# [Aim of the task]
Gather all lines in the data that hold the string "Enrichr".

[Stored dataset items]
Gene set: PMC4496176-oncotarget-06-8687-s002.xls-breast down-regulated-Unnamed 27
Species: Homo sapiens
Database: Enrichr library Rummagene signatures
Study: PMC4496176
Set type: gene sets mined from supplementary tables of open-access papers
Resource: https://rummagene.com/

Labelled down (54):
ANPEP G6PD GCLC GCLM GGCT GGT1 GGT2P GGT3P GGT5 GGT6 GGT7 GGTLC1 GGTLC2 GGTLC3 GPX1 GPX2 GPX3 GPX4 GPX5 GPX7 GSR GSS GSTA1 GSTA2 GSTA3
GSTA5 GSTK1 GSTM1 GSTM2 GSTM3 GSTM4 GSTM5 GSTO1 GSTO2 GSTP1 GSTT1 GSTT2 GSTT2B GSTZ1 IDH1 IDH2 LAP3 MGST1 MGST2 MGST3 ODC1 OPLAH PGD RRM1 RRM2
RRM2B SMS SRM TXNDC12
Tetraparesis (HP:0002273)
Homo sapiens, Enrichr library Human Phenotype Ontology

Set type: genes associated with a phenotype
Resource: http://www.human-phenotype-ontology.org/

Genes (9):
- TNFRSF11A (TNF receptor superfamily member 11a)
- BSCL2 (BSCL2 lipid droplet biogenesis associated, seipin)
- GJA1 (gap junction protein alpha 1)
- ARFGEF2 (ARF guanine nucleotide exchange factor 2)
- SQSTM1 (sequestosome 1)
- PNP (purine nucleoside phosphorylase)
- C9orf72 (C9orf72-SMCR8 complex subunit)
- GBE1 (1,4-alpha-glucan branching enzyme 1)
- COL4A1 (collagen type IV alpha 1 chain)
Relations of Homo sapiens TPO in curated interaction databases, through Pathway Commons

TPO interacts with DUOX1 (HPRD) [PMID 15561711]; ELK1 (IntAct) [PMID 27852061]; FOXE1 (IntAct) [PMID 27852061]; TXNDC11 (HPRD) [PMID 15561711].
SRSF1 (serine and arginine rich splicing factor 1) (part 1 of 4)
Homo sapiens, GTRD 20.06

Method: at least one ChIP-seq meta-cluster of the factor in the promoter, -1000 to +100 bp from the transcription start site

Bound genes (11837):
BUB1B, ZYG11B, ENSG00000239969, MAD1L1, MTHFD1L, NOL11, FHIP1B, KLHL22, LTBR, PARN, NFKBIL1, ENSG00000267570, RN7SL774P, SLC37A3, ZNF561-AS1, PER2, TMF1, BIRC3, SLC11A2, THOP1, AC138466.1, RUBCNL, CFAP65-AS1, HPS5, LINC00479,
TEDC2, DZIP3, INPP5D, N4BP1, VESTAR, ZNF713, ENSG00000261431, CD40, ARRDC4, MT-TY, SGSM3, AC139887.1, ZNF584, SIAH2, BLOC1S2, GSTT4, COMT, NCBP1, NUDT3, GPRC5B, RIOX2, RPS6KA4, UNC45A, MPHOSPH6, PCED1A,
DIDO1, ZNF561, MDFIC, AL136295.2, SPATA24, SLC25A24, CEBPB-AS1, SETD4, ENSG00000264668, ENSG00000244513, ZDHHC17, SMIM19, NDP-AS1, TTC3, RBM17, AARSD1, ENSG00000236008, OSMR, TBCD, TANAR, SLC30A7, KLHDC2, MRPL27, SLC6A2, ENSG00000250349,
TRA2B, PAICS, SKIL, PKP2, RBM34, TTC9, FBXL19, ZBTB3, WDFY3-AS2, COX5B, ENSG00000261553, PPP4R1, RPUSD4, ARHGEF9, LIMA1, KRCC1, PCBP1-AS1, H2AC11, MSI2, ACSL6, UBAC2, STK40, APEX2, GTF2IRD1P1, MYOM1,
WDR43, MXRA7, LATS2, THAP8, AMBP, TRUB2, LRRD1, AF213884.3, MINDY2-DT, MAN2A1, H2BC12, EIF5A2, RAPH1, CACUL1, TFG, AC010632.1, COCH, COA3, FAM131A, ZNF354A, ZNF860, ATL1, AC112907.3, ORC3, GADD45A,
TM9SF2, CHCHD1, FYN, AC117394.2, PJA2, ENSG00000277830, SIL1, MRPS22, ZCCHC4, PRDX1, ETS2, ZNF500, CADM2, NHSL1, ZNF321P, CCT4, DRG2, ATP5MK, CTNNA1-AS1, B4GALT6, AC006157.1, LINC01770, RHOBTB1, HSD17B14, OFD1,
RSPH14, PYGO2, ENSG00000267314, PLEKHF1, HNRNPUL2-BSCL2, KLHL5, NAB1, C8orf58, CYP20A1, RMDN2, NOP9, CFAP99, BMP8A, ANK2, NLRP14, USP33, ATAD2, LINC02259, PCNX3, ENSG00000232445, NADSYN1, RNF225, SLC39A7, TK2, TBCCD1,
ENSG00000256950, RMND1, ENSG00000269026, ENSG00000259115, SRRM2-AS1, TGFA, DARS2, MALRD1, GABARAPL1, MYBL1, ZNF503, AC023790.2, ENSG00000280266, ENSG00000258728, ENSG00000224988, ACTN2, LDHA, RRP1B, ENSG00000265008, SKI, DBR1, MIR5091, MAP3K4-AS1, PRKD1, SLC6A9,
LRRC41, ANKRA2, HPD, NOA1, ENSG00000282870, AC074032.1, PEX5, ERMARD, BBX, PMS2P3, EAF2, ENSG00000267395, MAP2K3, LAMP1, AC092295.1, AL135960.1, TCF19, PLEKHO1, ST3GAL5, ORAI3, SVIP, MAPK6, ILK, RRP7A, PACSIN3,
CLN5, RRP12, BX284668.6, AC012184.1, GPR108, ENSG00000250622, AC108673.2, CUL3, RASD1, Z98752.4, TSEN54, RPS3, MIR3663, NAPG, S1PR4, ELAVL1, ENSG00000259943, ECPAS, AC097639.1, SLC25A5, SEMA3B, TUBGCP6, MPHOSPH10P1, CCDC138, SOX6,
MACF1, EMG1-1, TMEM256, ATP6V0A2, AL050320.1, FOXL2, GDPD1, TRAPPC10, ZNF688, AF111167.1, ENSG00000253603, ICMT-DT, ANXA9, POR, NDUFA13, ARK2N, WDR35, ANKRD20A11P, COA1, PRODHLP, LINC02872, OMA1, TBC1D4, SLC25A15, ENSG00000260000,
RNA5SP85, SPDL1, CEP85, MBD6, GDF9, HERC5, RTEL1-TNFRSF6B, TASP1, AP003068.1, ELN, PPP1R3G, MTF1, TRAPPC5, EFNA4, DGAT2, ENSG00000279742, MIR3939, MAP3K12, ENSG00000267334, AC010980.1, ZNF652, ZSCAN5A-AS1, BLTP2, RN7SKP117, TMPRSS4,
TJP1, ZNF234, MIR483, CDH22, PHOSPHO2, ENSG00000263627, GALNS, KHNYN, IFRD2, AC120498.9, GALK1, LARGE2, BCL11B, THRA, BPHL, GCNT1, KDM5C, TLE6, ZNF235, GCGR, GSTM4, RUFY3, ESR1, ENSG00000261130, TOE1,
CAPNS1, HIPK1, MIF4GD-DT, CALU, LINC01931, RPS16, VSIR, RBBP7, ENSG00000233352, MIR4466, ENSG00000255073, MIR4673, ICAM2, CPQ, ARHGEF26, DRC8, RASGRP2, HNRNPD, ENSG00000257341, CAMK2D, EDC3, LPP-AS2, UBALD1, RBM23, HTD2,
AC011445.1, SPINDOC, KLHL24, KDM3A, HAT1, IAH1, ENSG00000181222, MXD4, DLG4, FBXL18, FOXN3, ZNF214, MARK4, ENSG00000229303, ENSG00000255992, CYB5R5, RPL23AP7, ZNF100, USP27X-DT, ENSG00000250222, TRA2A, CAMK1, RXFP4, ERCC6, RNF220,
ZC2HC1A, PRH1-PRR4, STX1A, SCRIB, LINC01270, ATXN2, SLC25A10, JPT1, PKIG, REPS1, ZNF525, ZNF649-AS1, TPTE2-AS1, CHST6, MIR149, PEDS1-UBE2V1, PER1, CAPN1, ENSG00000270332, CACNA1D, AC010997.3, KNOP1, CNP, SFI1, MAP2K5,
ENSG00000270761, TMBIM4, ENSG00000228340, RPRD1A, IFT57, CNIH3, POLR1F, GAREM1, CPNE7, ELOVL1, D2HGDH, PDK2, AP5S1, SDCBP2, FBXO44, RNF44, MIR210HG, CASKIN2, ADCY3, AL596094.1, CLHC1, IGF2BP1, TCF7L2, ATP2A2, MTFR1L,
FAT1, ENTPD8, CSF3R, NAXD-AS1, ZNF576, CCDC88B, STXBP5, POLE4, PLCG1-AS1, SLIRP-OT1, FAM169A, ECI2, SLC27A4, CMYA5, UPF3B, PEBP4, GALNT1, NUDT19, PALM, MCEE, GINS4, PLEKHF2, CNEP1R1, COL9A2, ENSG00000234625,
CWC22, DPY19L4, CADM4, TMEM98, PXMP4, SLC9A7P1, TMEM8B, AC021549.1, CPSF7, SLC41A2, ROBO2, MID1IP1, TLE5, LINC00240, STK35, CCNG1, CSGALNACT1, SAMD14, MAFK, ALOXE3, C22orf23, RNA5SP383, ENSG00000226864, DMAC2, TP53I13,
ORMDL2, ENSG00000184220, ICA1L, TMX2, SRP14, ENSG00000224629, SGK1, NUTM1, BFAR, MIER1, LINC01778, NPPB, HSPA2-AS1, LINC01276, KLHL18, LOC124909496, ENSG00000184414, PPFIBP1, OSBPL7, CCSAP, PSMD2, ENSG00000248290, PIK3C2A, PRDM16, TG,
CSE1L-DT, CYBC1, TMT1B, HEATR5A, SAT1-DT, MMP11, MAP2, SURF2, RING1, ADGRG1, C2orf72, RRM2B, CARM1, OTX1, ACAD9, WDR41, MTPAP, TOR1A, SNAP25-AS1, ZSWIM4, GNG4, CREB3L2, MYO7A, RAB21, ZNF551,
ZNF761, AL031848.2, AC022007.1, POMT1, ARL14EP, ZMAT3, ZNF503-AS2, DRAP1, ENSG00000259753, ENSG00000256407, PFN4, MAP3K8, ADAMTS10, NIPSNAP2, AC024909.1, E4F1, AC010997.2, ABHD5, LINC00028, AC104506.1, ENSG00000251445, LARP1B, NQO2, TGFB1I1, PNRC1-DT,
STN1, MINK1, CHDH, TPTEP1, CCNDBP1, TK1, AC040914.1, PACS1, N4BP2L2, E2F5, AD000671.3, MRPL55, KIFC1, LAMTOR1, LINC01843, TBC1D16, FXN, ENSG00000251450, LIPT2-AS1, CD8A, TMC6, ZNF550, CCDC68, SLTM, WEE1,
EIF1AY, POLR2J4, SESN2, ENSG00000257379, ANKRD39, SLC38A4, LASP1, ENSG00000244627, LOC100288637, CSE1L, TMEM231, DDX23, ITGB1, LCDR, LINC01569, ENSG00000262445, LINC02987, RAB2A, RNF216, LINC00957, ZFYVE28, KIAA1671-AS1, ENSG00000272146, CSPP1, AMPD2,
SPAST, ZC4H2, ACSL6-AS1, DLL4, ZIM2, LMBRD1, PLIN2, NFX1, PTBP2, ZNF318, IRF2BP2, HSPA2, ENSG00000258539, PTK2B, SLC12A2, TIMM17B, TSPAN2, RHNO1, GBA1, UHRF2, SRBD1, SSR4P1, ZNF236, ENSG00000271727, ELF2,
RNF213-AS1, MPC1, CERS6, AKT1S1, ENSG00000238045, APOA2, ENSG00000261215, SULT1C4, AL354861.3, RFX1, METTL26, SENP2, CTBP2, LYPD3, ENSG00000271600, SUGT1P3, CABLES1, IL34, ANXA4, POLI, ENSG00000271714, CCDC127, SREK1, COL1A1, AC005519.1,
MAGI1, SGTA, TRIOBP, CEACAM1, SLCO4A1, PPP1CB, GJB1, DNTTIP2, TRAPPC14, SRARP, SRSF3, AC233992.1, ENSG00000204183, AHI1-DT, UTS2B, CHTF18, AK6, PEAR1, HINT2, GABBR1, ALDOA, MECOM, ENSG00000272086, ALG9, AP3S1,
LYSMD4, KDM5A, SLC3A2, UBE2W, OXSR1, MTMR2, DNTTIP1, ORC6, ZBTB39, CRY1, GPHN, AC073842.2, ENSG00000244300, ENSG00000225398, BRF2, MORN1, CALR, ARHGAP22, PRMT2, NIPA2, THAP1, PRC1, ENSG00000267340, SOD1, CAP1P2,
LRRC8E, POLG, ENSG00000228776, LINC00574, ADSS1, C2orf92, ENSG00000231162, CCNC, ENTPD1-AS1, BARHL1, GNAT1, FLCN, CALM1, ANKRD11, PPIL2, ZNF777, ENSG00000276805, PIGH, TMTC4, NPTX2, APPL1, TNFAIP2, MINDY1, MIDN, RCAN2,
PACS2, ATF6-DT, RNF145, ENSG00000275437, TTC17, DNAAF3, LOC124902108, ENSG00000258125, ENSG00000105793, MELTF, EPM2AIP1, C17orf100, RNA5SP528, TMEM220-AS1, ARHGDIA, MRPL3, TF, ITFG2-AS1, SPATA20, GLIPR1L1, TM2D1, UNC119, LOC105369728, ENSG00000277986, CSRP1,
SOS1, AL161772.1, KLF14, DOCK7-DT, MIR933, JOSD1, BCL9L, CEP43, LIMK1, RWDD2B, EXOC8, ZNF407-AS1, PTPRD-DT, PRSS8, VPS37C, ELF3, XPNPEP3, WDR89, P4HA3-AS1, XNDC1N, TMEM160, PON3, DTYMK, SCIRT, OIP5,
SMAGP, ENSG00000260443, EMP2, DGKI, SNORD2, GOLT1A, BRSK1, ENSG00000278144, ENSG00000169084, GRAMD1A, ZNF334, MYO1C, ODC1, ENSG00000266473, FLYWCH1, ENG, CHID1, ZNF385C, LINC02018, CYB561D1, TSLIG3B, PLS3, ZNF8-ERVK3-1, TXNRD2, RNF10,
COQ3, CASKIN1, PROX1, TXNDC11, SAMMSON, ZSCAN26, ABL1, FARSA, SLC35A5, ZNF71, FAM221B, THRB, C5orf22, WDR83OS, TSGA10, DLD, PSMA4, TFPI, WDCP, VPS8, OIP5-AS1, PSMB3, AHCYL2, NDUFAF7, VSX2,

# [Written response]
Database: Enrichr library Rummagene signatures
Homo sapiens, Enrichr library Human Phenotype Ontology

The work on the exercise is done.